Parece haver algo profundamente empobrecedor nisso. A repetição de comportamentos, se desvinculada de um processo reflexivo, nos afasta de nós mesmos, fazendo com que aquilo que inicialmente parecia um gesto de pertencimento, se transforme numa renúncia silenciosa àquilo que nos é mais genuíno. 

As redes sociais, com sua lógica algorítmica, premiam aquilo que é replicável, compartilhável e semelhante, de modo que a singularidade, por não gerar identificação imediata, não cria engajamento e, portanto, têm baixo impacto. Ser singular é um problema em um sistema que recompensa a previsibilidade e isso talvez justifique minha percepção inicial, pois as gerações passadas não precisaram se preocupar com isso. 

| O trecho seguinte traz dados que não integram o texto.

Reaction sequence 2:
(1) 5-Phospho-alpha-D-ribose 1-diphosphate => 1-(5-Phospho-D-ribosyl)-ATP. Reaction R01071. No gene of this genome is placed on this step.
(2) 1-(5-Phospho-D-ribosyl)-ATP => Phosphoribosyl-AMP. 1-(5-Phospho-D-ribosyl)-ATP + H2O <=> Phosphoribosyl-AMP + Diphosphate (R04035, EC 3.6.1.31). Catalysed by phosphoribosyl-ATP pyrophosphohydrolase: hisE (HWV23_07625).
(3) Phosphoribosyl-AMP => 5-(5-Phospho-D-ribosylaminoformimino)-1-(5-phosphoribosyl)-imidazole-4-carboxamide. Phosphoribosyl-AMP + H2O <=> 5-(5-Phospho-D-ribosylaminoformimino)-1-(5-phosphoribosyl)-imidazole-4-carboxamide (R04037, EC 3.5.4.19). Catalysed by phosphoribosyl-AMP cyclohydrolase: hisI (HWV23_06155).
(4) 5-(5-Phospho-D-ribosylaminoformimino)-1-(5-phosphoribosyl)-imidazole-4-carboxamide => N-(5'-Phospho-D-1'-ribulosylformimino)-5-amino-1-(5''-phospho-D-ribosyl)-4-imidazolecarboxamide. Reaction R04640. No gene of this genome is placed on this step.
(5) N-(5'-Phospho-D-1'-ribulosylformimino)-5-amino-1-(5''-phospho-D-ribosyl)-4-imidazolecarboxamide => D-erythro-1-(Imidazol-4-yl)glycerol 3-phosphate. N-(5'-Phospho-D-1'-ribulosylformimino)-5-amino-1-(5''-phospho-D-ribosyl)-4-imidazolecarboxamide + L-Glutamine <=> D-erythro-1-(Imidazol-4-yl)glycerol 3-phosphate + 1-(5'-Phosphoribosyl)-5-amino-4-imidazolecarboxamide + L-Glutamate (R04558, EC 4.3.2.10). Catalysed by imidazole glycerol-phosphate synthase subunit HisF: hisF (HWV23_04660); imidazole glycerol-phosphate synthase subunit HisH: hisH (HWV23_06725).
(6) D-erythro-1-(Imidazol-4-yl)glycerol 3-phosphate => 3-(Imidazol-4-yl)-2-oxopropyl phosphate. D-erythro-1-(Imidazol-4-yl)glycerol 3-phosphate <=> 3-(Imidazol-4-yl)-2-oxopropyl phosphate + H2O (R03457, EC 4.2.1.19). Catalysed by imidazoleglycerol-phosphate dehydratase: hisB (HWV23_05840).
(7) 3-(Imidazol-4-yl)-2-oxopropyl phosphate => L-Histidinol phosphate. Reaction R03243. No gene of this genome is placed on this step.
(8) L-Histidinol phosphate => L-Histidinol. L-Histidinol phosphate + H2O <=> L-Histidinol + Orthophosphate (R03013, EC 3.1.3.15). Catalysed by histidinol-phosphatase (PHP family): HWV23_07490.
(9) L-Histidinol => L-Histidinal. L-Histidinol + NAD+ <=> L-Histidinal + NADH + H+ (R03012, EC 1.1.1.23). Catalysed by histidinol dehydrogenase: hisD (HWV23_03855).
(10) L-Histidinal => L-Histidine. L-Histidinal + H2O + NAD+ <=> L-Histidine + NADH + H+ (R01163, EC 1.1.1.23). Catalysed by histidinol dehydrogenase: hisD.

Reaction sequence 3:
(1) Chorismate => Anthranilate. Chorismate + Ammonia <=> Anthranilate + Pyruvate + H2O (R00985, EC 4.1.3.27). Catalysed by anthranilate synthase component I: HWV23_12615; anthranilate synthase component II: HWV23_12620. Alternatively: Chorismate + L-Glutamine <=> Anthranilate + Pyruvate + L-Glutamate (R00986, EC 4.1.3.27). Catalysed by anthranilate synthase component I: HWV23_12615; anthranilate synthase component II: HWV23_12620.
(2) Anthranilate => N-(5-Phospho-D-ribosyl)anthranilate. Reaction R01073. No gene of this genome is placed on this step.
(3) N-(5-Phospho-D-ribosyl)anthranilate => 1-(2-Carboxyphenylamino)-1-deoxy-D-ribulose 5-phosphate. Reaction R03509. No gene of this genome is placed on this step.
(4) 1-(2-Carboxyphenylamino)-1-deoxy-D-ribulose 5-phosphate => Indoleglycerol phosphate. 1-(2-Carboxyphenylamino)-1-deoxy-D-ribulose 5-phosphate <=> Indoleglycerol phosphate + CO2 + H2O (R03508, EC 4.1.1.48). Catalysed by indole-3-glycerol phosphate synthase: HWV23_11570.
(5) Indoleglycerol phosphate => L-Tryptophan. L-Serine + Indoleglycerol phosphate <=> L-Tryptophan + D-Glyceraldehyde 3-phosphate + H2O (R02722, EC 4.2.1.20). Catalysed by tryptophan synthase alpha chain: HWV23_11580; tryptophan synthase beta chain: trpB (HWV23_11575), trpB (HWV23_16620).

Reaction sequence 4:
(1) Pyruvate => (R)-2-Methylmalate. Reaction R07399. No gene of this genome is placed on this step.
(2) (R)-2-Methylmalate => 2-Methylmaleate. (R)-2-Methylmalate <=> 2-Methylmaleate + H2O (R03896, EC 4.2.1.35). Catalysed by 3-isopropylmalate/(R)-2-methylmalate dehydratase large subunit: leuC (HWV23_16385); 3-isopropylmalate/(R)-2-methylmalate dehydratase small subunit: leuD (HWV23_16380).
(3) 2-Methylmaleate => D-erythro-3-Methylmalate. 2-Methylmaleate + H2O <=> D-erythro-3-Methylmalate (R03898, EC 4.2.1.35). Catalysed by 3-isopropylmalate/(R)-2-methylmalate dehydratase large subunit: leuC; 3-isopropylmalate/(R)-2-methylmalate dehydratase small subunit: leuD.
(4) D-erythro-3-Methylmalate => 2-Oxobutanoate. 2-Oxobutanoate + CO2 + NADH + H+ <=> D-erythro-3-Methylmalate + NAD+ (R00994, EC 1.1.1.85). Catalysed by 3-isopropylmalate dehydrogenase: HWV23_16375.

Reaction sequence 5:
(1) L-Serine => O-Acetyl-L-serine. L-Serine + Acetyl-CoA <=> O-Acetyl-L-serine + CoA (R00586, EC 2.3.1.30). Catalysed by serine O-acetyltransferase: cysE (HWV23_16000).
(2) O-Acetyl-L-serine + Hydrogen sulfide => L-Cysteine. O-Acetyl-L-serine + Hydrogen sulfide <=> L-Cysteine + Acetate (R00897, EC 2.5.1.47). Catalysed by cysteine synthase: HWV23_00760.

Talvez seja essa ausência de preocupação com o engajamento que permitiu às gerações anteriores viver de forma mais autoral. Havia espaço para o estranho e para o gesto que tinha como objetivo somente agradar a si mesmo. No entanto, atualmente, dentro do imperativo do desempenho e da visibilidade, tudo precisa ser mostrado, curtido e compartilhado. E para esse sujeito que explora a si mesmo por meio das redes sociais, não sobra mesmo muito espaço para a singularidade.

As opiniões expressas neste texto são de responsabilidade exclusiva do(a) autor(a) e não refletem, necessariamente, o posicionamento e a visão do Estado de Minas sobre o tema.